• _MATERIAL FOR THIS TASK_
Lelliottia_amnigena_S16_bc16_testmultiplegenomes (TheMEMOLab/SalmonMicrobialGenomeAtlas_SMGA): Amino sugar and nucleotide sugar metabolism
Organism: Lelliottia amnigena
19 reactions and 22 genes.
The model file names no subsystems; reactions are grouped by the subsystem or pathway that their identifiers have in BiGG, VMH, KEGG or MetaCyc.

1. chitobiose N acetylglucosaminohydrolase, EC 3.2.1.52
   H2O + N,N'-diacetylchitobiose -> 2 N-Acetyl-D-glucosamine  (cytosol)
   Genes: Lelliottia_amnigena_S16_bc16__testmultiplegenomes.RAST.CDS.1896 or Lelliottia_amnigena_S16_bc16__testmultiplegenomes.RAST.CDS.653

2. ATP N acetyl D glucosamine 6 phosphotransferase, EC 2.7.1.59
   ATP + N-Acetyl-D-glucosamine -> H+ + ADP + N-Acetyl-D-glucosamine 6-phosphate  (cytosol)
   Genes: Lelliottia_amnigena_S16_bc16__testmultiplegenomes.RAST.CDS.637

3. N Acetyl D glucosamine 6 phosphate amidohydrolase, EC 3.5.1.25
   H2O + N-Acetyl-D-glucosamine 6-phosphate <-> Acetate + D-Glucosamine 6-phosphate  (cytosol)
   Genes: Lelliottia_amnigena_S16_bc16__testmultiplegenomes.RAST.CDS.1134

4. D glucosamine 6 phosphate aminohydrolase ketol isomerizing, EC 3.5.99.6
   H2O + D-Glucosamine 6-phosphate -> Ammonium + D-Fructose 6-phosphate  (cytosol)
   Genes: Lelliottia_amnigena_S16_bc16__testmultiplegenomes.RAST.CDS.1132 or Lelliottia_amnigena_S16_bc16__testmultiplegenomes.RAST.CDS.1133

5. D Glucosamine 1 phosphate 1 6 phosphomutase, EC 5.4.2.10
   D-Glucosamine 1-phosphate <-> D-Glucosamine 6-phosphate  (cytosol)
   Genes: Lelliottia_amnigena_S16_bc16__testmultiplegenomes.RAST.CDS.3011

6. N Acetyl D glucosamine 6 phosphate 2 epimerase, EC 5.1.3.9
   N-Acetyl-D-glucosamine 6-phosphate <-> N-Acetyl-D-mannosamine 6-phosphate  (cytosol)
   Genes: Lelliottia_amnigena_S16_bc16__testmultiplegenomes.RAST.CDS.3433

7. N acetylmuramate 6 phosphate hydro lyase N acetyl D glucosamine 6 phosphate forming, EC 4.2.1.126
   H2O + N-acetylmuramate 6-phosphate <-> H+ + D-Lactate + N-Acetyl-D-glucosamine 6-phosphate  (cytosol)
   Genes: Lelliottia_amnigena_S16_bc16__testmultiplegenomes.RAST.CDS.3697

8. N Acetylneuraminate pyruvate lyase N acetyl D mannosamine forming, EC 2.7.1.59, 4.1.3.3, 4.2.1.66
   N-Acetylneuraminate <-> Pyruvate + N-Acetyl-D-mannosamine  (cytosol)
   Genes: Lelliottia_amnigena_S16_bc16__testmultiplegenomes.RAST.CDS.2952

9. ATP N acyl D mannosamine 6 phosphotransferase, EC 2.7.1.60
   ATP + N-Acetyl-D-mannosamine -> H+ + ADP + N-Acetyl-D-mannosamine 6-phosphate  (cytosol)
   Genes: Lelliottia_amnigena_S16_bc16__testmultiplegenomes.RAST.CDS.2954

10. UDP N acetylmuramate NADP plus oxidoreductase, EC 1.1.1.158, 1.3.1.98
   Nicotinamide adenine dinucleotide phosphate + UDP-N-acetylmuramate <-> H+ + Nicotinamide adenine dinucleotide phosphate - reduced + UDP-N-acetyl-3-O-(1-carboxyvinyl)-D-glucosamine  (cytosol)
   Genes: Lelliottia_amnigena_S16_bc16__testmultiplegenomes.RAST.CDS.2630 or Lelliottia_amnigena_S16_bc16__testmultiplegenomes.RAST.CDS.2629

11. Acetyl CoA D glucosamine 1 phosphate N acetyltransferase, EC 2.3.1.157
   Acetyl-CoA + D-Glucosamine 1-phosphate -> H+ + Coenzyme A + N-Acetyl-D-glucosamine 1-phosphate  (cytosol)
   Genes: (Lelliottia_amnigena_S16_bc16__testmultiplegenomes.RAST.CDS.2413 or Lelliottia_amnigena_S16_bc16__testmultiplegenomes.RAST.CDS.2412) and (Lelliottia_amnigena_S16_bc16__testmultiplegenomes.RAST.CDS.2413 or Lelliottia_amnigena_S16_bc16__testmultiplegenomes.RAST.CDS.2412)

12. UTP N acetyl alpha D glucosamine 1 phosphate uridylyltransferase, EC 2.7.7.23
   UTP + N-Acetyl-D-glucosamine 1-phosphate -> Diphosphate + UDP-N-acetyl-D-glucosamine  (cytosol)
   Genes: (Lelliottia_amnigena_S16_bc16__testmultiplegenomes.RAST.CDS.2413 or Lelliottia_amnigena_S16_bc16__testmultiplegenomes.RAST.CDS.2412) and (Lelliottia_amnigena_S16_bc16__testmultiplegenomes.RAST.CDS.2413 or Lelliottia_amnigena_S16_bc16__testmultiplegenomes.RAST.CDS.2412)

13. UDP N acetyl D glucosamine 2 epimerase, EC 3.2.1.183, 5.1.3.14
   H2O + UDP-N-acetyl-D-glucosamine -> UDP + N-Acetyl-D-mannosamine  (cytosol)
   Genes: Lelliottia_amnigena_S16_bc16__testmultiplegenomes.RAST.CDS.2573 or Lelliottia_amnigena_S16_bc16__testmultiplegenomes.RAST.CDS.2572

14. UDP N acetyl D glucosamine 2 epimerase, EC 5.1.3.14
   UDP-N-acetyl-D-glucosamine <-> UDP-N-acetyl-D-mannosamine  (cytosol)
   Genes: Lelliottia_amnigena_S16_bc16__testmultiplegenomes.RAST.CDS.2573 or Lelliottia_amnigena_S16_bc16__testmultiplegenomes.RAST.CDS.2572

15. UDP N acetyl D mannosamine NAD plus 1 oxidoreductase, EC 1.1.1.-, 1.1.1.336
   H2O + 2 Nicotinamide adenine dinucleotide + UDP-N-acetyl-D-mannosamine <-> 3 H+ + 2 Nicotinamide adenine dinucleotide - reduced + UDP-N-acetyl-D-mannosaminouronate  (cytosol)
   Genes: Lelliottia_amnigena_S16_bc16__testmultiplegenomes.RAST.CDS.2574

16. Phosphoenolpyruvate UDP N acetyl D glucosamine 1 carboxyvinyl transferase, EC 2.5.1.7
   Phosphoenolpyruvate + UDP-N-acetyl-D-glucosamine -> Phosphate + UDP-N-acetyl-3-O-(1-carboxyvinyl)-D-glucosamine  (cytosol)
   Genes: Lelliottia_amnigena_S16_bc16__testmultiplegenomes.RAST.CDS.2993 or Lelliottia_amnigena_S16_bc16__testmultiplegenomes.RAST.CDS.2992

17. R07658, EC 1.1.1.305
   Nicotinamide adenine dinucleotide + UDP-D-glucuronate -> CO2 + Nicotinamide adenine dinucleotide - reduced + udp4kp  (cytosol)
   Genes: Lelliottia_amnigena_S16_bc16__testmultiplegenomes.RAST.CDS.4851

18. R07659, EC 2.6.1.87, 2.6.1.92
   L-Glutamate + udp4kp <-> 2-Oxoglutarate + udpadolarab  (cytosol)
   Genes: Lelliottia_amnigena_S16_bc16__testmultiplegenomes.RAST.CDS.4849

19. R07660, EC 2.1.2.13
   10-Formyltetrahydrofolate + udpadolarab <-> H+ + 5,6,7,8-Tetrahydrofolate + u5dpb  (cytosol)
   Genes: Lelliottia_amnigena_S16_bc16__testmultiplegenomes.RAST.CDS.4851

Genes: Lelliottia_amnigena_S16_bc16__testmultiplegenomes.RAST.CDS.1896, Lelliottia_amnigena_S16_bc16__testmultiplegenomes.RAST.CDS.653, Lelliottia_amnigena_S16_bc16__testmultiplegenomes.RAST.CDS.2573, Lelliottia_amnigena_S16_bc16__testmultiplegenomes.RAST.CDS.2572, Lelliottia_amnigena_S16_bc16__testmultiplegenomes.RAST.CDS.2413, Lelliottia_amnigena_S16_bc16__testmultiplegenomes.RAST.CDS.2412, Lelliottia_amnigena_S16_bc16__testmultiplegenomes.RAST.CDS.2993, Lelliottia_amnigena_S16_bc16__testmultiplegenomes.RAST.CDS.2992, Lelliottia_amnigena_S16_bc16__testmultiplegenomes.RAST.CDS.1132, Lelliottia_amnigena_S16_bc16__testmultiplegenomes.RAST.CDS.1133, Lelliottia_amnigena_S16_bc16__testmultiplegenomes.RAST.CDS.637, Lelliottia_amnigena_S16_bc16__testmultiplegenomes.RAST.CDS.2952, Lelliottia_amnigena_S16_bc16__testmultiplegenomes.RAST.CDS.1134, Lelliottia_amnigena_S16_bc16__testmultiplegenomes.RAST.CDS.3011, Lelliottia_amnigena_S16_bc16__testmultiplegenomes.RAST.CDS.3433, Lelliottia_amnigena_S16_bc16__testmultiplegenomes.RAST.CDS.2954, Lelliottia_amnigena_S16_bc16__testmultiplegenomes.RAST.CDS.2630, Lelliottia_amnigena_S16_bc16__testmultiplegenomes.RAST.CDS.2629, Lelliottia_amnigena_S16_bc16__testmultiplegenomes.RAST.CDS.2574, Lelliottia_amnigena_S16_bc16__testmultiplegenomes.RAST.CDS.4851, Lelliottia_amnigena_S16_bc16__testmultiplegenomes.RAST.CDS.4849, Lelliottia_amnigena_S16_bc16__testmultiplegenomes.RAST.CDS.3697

---

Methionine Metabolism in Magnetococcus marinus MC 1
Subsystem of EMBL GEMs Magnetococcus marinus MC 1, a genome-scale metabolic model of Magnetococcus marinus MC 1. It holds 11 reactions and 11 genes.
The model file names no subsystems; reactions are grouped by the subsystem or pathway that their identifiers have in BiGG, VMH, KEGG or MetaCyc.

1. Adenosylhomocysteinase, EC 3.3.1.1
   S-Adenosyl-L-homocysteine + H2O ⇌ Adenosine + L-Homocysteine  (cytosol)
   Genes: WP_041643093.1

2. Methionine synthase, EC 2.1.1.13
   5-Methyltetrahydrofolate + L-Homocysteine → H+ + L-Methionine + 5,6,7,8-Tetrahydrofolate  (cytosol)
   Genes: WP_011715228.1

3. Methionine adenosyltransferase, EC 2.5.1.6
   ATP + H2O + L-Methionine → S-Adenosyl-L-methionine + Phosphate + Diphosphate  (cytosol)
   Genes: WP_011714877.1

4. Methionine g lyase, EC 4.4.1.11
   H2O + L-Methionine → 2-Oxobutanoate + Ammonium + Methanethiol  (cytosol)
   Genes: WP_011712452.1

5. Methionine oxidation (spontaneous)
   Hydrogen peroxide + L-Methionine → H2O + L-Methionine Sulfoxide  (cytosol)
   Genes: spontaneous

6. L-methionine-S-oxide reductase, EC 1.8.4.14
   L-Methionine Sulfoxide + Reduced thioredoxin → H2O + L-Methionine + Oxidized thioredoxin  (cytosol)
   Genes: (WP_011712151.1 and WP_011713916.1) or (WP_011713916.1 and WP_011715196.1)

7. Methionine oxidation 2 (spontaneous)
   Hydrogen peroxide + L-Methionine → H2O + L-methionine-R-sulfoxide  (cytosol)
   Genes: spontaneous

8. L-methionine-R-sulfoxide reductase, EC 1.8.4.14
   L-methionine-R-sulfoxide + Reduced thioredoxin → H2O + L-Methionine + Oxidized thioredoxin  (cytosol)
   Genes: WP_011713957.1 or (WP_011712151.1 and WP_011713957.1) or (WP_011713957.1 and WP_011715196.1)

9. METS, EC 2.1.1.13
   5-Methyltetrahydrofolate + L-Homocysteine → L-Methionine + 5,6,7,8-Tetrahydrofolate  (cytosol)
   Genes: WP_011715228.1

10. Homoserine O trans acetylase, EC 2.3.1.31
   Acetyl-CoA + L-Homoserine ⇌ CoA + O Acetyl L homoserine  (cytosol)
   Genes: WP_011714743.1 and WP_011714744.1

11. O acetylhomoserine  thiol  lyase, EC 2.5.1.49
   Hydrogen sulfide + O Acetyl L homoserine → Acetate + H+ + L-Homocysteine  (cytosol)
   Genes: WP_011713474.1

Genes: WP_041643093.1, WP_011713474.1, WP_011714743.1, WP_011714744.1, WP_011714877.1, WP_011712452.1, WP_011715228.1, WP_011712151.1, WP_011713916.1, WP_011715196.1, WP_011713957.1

• _EXERCISE GOAL_
The required answer is the run of lines above, starting at the line with "4. Methionine g lyase, EC 4.4.1.11" and ending at the line with "L-Methionine Sulfoxide +", reproduced exactly with both ends.

• _EXERCISE SOLUTION_
4. Methionine g lyase, EC 4.4.1.11
   H2O + L-Methionine → 2-Oxobutanoate + Ammonium + Methanethiol  (cytosol)
   Genes: WP_011712452.1

5. Methionine oxidation (spontaneous)
   Hydrogen peroxide + L-Methionine → H2O + L-Methionine Sulfoxide  (cytosol)
   Genes: spontaneous

6. L-methionine-S-oxide reductase, EC 1.8.4.14
   L-Methionine Sulfoxide + Reduced thioredoxin → H2O + L-Methionine + Oxidized thioredoxin  (cytosol)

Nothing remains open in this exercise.